• GIVEN INFORMATION
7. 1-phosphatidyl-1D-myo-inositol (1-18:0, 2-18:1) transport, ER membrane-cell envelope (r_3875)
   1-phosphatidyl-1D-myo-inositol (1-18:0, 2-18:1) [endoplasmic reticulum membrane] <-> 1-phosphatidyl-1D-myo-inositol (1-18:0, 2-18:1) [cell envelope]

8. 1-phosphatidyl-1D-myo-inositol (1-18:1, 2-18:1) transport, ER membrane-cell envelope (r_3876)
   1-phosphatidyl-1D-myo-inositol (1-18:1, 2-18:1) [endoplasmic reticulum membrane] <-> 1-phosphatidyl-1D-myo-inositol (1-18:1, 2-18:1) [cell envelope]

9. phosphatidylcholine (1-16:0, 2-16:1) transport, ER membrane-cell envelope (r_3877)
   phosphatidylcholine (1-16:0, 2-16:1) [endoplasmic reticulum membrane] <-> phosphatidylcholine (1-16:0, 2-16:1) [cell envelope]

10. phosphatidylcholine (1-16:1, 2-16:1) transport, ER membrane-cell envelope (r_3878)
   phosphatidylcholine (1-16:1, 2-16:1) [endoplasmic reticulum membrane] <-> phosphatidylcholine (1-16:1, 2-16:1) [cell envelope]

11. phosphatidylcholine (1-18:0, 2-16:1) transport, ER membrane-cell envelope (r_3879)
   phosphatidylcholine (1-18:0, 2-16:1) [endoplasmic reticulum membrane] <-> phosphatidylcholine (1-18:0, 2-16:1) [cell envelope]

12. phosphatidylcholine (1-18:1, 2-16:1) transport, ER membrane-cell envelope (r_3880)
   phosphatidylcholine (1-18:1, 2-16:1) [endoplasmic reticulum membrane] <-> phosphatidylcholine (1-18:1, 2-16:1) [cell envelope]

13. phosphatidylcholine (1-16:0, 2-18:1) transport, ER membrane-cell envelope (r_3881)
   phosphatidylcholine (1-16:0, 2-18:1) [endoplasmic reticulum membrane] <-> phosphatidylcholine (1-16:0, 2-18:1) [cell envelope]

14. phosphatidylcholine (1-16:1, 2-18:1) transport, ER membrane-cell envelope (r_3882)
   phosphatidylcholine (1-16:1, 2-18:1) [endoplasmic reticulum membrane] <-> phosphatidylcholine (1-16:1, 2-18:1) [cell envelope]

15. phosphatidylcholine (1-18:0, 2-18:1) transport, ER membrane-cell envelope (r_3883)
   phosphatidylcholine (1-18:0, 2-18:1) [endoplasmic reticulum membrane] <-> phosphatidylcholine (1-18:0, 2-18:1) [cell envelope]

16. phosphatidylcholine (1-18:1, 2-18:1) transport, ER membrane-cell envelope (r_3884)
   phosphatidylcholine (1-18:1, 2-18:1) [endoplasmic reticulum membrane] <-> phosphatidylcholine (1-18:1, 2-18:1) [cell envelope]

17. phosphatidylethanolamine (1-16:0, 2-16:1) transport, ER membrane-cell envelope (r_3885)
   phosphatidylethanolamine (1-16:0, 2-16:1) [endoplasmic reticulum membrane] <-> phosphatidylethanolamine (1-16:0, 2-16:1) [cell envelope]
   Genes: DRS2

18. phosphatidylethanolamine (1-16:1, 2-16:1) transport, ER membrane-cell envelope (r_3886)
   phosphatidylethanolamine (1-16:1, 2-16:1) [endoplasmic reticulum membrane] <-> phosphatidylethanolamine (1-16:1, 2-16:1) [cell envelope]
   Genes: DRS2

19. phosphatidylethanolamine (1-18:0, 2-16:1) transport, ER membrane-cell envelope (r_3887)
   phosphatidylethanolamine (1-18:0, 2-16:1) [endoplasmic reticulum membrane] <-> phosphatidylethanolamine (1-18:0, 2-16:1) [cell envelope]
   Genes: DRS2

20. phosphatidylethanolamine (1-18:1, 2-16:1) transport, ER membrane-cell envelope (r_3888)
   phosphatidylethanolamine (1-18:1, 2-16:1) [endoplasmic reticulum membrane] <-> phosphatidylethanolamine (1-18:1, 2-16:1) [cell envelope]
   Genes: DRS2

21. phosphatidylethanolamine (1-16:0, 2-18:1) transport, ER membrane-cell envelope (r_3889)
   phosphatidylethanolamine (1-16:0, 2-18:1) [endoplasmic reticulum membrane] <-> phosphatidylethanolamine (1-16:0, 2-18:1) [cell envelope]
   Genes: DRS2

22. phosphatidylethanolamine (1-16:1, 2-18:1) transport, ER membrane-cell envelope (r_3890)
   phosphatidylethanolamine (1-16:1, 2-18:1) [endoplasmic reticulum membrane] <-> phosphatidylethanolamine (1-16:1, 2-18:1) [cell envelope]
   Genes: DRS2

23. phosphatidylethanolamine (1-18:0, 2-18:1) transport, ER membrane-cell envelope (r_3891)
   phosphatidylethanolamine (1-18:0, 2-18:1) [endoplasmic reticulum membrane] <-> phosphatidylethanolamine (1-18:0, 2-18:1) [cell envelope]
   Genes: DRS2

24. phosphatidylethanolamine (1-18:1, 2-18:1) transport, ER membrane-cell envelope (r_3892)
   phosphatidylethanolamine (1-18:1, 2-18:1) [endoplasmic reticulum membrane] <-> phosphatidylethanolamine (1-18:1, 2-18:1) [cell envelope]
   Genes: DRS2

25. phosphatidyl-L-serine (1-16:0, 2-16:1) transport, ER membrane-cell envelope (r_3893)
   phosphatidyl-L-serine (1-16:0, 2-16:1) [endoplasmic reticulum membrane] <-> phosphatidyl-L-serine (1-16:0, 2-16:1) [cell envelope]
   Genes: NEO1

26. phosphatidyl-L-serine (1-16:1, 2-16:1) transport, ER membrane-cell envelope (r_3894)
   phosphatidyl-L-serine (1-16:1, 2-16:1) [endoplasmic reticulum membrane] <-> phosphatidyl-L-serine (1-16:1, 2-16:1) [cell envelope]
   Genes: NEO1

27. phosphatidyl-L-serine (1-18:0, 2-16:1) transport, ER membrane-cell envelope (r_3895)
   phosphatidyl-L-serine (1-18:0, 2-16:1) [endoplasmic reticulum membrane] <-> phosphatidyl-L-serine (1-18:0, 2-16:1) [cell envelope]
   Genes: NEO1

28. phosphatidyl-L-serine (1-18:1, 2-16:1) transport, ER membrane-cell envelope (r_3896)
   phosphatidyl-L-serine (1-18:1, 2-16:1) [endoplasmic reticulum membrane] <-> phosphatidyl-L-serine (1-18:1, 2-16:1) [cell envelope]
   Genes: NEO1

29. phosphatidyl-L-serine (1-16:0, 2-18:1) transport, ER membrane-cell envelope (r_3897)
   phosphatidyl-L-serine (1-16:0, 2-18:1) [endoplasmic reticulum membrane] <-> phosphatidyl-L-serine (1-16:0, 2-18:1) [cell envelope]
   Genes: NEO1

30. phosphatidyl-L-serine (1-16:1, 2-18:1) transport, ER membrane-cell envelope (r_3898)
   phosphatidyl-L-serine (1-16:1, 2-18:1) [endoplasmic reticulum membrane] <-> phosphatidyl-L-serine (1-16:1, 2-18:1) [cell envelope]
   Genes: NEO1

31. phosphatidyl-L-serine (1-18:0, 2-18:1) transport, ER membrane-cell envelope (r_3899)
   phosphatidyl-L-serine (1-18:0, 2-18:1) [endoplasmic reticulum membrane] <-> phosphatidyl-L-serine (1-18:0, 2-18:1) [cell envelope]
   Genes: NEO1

• AIM OF THE EXERCISE
Whenever "inositol" occurs in a line above, copy that line.

• YOUR RESPONSE
7. 1-phosphatidyl-1D-myo-inositol (1-18:0, 2-18:1) transport, ER membrane-cell envelope (r_3875)
   1-phosphatidyl-1D-myo-inositol (1-18:0, 2-18:1) [endoplasmic reticulum membrane] <-> 1-phosphatidyl-1D-myo-inositol (1-18:0, 2-18:1) [cell envelope]
8. 1-phosphatidyl-1D-myo-inositol (1-18:1, 2-18:1) transport, ER membrane-cell envelope (r_3876)
   1-phosphatidyl-1D-myo-inositol (1-18:1, 2-18:1) [endoplasmic reticulum membrane] <-> 1-phosphatidyl-1D-myo-inositol (1-18:1, 2-18:1) [cell envelope]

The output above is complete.